- **Exercise details**
Copy out each line of the material in which the word "ModelSEED" appears.

- **Extracted entries**
+===+

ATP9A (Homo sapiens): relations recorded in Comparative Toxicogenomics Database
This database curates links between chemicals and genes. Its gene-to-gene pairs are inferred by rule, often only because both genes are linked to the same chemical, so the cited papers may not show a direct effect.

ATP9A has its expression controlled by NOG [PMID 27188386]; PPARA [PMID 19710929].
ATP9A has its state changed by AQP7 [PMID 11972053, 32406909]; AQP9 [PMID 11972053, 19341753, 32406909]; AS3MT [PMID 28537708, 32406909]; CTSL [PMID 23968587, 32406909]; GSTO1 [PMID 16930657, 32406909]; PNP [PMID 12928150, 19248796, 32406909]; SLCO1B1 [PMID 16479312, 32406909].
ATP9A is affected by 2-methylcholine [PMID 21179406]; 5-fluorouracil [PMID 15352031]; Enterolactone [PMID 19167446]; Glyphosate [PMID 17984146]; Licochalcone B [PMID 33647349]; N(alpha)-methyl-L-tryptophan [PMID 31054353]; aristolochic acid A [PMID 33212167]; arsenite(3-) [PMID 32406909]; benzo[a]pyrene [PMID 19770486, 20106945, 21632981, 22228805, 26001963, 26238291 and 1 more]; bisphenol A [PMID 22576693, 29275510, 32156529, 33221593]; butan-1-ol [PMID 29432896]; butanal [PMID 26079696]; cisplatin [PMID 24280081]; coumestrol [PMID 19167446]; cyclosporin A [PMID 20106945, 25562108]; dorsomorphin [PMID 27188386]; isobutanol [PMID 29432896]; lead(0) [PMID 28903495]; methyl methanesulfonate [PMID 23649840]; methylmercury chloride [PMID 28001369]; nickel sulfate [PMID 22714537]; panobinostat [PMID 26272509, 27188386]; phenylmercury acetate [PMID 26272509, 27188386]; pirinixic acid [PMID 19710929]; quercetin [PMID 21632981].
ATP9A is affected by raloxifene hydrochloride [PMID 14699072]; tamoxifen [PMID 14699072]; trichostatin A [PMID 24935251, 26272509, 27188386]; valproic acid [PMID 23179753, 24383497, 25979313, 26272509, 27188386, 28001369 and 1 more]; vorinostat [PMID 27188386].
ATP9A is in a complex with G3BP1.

+===+

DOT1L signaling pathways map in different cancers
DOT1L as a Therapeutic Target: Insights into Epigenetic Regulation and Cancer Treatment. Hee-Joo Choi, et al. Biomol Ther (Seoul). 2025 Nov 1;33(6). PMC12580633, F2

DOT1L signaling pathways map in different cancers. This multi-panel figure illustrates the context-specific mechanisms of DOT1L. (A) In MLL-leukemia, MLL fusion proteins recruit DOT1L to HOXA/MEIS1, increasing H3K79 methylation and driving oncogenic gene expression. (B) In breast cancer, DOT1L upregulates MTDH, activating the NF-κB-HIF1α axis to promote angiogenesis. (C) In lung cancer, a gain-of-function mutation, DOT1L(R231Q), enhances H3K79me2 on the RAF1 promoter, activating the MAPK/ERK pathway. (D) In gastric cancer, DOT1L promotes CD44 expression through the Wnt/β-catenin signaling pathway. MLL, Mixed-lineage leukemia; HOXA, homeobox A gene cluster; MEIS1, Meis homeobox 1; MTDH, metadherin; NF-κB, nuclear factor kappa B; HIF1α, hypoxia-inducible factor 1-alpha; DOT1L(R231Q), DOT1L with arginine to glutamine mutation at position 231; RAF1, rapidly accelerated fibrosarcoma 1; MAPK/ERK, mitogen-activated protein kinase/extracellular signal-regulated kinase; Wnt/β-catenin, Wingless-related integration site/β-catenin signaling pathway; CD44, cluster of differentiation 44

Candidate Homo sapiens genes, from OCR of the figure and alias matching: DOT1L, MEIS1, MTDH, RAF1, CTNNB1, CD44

+===+

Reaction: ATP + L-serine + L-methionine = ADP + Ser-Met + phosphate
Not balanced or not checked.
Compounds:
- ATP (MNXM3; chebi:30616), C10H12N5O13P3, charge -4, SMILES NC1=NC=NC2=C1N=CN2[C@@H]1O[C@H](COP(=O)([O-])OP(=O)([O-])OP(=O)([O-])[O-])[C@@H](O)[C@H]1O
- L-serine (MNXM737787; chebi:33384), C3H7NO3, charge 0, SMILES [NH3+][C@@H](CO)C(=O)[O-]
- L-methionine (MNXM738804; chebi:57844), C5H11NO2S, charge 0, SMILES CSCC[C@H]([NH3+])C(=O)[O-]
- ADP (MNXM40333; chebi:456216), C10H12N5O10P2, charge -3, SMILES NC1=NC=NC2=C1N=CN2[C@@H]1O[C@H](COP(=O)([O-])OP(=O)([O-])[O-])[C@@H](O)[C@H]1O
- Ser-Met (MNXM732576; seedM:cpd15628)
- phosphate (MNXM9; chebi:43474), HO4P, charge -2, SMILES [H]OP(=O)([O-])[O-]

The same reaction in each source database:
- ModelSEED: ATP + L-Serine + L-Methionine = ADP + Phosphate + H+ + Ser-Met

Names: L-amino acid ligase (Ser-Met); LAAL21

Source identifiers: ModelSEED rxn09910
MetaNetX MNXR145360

+===+

- **Exercise output**
- ModelSEED: ATP + L-Serine + L-Methionine = ADP + Phosphate + H+ + Ser-Met
Source identifiers: ModelSEED rxn09910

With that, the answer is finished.